Assignment
Of all the entries below, retype only the lines from the one with "Resource: http://www.orphadata.org/" through the one with "Gene set: Perry syndrome ORPHA:178509", exactly as they appear.

Data items:
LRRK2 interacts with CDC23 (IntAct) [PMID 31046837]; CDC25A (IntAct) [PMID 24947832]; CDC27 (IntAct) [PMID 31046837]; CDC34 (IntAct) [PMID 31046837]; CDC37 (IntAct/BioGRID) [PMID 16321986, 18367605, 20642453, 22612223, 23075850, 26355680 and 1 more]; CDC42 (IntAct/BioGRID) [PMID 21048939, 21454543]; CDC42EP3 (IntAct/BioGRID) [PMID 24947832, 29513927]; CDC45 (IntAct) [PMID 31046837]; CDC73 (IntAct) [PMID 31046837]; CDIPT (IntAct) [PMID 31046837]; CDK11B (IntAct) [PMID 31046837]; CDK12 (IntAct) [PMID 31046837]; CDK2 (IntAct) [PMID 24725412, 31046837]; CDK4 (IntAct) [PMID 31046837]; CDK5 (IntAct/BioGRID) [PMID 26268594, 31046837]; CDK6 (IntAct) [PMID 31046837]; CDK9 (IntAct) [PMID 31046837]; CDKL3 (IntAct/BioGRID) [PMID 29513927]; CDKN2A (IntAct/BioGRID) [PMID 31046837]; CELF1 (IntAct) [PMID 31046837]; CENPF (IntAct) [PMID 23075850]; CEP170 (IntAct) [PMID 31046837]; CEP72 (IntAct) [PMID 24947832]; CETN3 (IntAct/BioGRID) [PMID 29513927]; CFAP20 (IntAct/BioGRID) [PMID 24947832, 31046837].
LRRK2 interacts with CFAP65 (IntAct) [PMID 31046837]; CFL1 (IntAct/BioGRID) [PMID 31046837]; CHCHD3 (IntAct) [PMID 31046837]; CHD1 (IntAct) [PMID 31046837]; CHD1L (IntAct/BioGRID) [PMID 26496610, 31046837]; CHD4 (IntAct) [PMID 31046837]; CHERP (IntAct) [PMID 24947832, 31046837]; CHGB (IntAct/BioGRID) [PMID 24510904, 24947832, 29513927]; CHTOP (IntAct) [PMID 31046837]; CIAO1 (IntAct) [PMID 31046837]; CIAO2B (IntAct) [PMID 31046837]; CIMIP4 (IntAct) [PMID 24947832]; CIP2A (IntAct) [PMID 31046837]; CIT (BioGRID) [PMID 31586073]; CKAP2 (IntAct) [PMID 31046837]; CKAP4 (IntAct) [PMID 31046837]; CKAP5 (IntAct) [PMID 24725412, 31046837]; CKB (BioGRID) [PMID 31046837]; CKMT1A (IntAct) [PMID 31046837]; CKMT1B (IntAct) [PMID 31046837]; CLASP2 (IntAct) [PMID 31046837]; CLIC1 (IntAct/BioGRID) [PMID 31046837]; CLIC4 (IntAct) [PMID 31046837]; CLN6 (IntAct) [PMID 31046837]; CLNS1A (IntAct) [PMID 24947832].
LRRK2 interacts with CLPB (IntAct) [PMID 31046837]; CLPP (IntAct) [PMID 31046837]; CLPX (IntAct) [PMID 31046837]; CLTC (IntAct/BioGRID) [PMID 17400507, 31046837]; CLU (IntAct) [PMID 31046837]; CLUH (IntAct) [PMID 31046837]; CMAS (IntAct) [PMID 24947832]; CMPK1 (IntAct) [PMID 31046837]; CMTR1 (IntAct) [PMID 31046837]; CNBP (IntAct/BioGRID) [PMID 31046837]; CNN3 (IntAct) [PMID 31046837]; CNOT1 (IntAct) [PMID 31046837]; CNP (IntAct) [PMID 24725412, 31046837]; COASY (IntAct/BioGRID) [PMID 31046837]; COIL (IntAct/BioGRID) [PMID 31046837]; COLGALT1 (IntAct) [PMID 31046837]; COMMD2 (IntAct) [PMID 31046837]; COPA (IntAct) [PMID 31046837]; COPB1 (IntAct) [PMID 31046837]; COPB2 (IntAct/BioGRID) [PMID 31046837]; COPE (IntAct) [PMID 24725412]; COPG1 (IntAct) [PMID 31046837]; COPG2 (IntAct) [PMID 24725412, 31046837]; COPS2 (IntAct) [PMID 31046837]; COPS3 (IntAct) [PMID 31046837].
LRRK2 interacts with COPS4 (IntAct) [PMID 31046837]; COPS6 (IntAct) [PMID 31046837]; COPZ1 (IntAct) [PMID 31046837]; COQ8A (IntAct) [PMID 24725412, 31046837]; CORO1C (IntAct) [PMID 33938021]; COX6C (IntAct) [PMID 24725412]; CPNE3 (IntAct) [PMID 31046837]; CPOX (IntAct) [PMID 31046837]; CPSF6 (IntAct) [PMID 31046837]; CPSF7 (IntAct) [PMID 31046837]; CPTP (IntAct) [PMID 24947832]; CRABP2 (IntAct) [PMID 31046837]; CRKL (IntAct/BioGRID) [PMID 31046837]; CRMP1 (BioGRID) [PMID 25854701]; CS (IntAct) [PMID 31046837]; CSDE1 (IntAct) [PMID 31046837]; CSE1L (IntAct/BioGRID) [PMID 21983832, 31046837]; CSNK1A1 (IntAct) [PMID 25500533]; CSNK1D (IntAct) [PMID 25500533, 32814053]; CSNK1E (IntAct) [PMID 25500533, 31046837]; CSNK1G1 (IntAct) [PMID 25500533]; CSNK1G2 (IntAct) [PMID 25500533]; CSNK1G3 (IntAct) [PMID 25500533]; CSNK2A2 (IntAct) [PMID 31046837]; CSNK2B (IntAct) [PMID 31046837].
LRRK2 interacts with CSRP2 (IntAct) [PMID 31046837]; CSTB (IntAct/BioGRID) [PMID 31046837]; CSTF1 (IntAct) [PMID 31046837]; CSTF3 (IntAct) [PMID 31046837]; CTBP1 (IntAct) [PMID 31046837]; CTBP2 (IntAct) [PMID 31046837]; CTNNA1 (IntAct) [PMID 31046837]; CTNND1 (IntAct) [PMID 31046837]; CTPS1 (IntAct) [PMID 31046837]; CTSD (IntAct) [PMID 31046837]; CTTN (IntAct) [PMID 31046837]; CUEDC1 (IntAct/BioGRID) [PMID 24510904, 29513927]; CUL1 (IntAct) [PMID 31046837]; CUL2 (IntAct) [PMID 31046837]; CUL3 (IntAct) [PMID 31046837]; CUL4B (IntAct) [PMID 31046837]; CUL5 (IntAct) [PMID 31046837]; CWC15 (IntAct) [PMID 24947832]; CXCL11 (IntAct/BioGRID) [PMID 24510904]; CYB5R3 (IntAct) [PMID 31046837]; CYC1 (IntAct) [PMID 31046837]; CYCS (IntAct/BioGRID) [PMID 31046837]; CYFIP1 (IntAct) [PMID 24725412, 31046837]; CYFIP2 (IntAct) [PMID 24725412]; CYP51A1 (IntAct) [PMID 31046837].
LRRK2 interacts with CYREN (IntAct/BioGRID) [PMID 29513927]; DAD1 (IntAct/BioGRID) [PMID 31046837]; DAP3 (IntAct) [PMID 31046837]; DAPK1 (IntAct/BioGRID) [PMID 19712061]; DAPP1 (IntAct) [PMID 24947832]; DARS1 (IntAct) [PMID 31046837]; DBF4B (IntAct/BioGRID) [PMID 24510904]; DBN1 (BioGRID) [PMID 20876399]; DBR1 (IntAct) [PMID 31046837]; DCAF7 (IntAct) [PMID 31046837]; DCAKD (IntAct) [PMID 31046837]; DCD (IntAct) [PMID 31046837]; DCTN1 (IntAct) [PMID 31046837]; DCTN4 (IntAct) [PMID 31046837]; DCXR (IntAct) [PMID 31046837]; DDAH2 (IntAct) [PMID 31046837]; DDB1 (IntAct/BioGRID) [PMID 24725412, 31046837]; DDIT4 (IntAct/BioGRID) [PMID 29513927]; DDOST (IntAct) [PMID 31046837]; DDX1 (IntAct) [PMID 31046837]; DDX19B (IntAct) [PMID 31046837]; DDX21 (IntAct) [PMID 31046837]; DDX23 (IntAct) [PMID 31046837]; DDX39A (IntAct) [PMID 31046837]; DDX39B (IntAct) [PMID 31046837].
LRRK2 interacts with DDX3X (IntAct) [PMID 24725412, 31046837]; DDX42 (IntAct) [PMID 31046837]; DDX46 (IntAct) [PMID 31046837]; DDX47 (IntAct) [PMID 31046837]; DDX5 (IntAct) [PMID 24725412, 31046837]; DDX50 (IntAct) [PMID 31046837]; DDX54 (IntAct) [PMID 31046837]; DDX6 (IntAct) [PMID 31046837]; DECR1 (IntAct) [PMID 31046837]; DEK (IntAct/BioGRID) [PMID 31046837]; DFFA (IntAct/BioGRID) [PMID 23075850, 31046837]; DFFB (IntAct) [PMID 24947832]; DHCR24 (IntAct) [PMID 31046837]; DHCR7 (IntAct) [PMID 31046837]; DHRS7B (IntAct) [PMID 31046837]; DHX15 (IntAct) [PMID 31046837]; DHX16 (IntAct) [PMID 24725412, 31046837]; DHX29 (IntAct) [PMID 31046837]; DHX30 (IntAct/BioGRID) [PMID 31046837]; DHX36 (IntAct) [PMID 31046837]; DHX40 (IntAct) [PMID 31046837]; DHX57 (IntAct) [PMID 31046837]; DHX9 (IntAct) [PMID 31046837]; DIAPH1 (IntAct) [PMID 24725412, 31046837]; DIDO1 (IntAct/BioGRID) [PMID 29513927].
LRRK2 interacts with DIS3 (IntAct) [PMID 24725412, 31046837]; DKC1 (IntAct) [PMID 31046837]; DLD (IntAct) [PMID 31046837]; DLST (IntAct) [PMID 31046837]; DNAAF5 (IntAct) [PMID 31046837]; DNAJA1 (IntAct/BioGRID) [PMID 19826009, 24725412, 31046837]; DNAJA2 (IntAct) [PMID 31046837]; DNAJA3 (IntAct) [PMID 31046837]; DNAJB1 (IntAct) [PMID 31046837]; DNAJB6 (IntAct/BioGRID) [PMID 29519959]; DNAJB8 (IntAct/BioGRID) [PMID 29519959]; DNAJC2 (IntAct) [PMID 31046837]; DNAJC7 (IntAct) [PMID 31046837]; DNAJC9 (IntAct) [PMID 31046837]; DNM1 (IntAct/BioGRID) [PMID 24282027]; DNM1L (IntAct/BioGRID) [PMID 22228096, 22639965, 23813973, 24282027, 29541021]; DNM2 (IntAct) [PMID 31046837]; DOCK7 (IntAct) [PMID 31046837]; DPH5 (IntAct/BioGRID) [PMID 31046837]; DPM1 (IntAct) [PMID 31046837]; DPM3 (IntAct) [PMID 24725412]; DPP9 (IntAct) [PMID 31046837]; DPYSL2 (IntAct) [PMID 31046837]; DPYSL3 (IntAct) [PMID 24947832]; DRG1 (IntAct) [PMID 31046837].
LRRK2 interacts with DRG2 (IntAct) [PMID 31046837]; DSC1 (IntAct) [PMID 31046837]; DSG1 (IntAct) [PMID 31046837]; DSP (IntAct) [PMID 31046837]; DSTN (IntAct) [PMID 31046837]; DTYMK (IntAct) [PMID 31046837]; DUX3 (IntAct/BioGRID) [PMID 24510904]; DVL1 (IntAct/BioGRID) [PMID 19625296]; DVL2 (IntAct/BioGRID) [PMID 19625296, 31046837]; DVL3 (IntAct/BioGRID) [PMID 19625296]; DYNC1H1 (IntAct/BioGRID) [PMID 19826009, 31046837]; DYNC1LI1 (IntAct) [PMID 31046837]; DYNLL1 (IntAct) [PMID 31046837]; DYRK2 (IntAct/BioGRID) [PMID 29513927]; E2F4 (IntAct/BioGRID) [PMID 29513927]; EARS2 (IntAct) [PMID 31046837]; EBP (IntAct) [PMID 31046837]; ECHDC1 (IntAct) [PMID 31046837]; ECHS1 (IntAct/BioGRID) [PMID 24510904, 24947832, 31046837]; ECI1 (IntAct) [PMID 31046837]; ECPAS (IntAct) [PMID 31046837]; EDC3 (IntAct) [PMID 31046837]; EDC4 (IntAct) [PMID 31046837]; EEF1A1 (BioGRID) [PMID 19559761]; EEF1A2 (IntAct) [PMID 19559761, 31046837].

==

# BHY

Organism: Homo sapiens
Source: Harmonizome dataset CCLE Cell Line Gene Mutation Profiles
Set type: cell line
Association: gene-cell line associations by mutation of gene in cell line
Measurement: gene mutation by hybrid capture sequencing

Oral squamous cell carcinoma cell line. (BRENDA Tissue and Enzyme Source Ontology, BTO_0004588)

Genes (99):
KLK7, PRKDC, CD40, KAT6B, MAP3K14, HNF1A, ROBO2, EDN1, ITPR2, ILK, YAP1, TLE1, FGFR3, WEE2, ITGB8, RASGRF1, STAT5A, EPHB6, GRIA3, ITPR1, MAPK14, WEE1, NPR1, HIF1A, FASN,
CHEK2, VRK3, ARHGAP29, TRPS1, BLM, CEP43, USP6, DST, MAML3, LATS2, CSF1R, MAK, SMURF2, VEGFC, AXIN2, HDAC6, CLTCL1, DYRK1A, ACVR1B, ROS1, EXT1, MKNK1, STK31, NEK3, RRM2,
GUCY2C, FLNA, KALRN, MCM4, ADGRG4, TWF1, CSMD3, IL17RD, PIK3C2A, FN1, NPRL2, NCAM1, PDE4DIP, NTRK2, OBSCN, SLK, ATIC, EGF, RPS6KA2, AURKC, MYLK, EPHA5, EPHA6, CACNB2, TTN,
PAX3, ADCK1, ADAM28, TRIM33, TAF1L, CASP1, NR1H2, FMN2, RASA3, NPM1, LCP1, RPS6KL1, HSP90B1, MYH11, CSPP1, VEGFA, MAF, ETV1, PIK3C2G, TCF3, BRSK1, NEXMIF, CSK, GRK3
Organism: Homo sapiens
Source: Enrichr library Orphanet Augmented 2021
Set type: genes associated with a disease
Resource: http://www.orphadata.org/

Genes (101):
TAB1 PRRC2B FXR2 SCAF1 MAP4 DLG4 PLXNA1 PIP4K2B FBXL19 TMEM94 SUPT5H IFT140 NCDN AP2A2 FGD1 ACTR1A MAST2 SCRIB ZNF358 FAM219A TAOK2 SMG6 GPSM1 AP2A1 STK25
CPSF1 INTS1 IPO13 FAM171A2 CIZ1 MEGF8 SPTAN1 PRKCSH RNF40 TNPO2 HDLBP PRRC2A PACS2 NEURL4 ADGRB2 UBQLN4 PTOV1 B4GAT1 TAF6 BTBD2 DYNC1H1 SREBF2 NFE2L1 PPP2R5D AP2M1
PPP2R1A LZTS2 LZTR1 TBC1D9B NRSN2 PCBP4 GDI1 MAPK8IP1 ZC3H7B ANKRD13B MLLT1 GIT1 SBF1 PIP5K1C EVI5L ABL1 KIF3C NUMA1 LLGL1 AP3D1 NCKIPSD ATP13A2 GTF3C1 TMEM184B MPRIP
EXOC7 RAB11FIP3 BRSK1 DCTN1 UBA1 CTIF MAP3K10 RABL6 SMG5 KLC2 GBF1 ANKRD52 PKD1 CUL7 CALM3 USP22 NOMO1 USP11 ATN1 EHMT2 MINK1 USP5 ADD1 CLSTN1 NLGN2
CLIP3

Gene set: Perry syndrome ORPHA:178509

Answer to this exercise
Resource: http://www.orphadata.org/

Genes (101):
TAB1 PRRC2B FXR2 SCAF1 MAP4 DLG4 PLXNA1 PIP4K2B FBXL19 TMEM94 SUPT5H IFT140 NCDN AP2A2 FGD1 ACTR1A MAST2 SCRIB ZNF358 FAM219A TAOK2 SMG6 GPSM1 AP2A1 STK25
CPSF1 INTS1 IPO13 FAM171A2 CIZ1 MEGF8 SPTAN1 PRKCSH RNF40 TNPO2 HDLBP PRRC2A PACS2 NEURL4 ADGRB2 UBQLN4 PTOV1 B4GAT1 TAF6 BTBD2 DYNC1H1 SREBF2 NFE2L1 PPP2R5D AP2M1
PPP2R1A LZTS2 LZTR1 TBC1D9B NRSN2 PCBP4 GDI1 MAPK8IP1 ZC3H7B ANKRD13B MLLT1 GIT1 SBF1 PIP5K1C EVI5L ABL1 KIF3C NUMA1 LLGL1 AP3D1 NCKIPSD ATP13A2 GTF3C1 TMEM184B MPRIP
EXOC7 RAB11FIP3 BRSK1 DCTN1 UBA1 CTIF MAP3K10 RABL6 SMG5 KLC2 GBF1 ANKRD52 PKD1 CUL7 CALM3 USP22 NOMO1 USP11 ATN1 EHMT2 MINK1 USP5 ADD1 CLSTN1 NLGN2
CLIP3

Gene set: Perry syndrome ORPHA:178509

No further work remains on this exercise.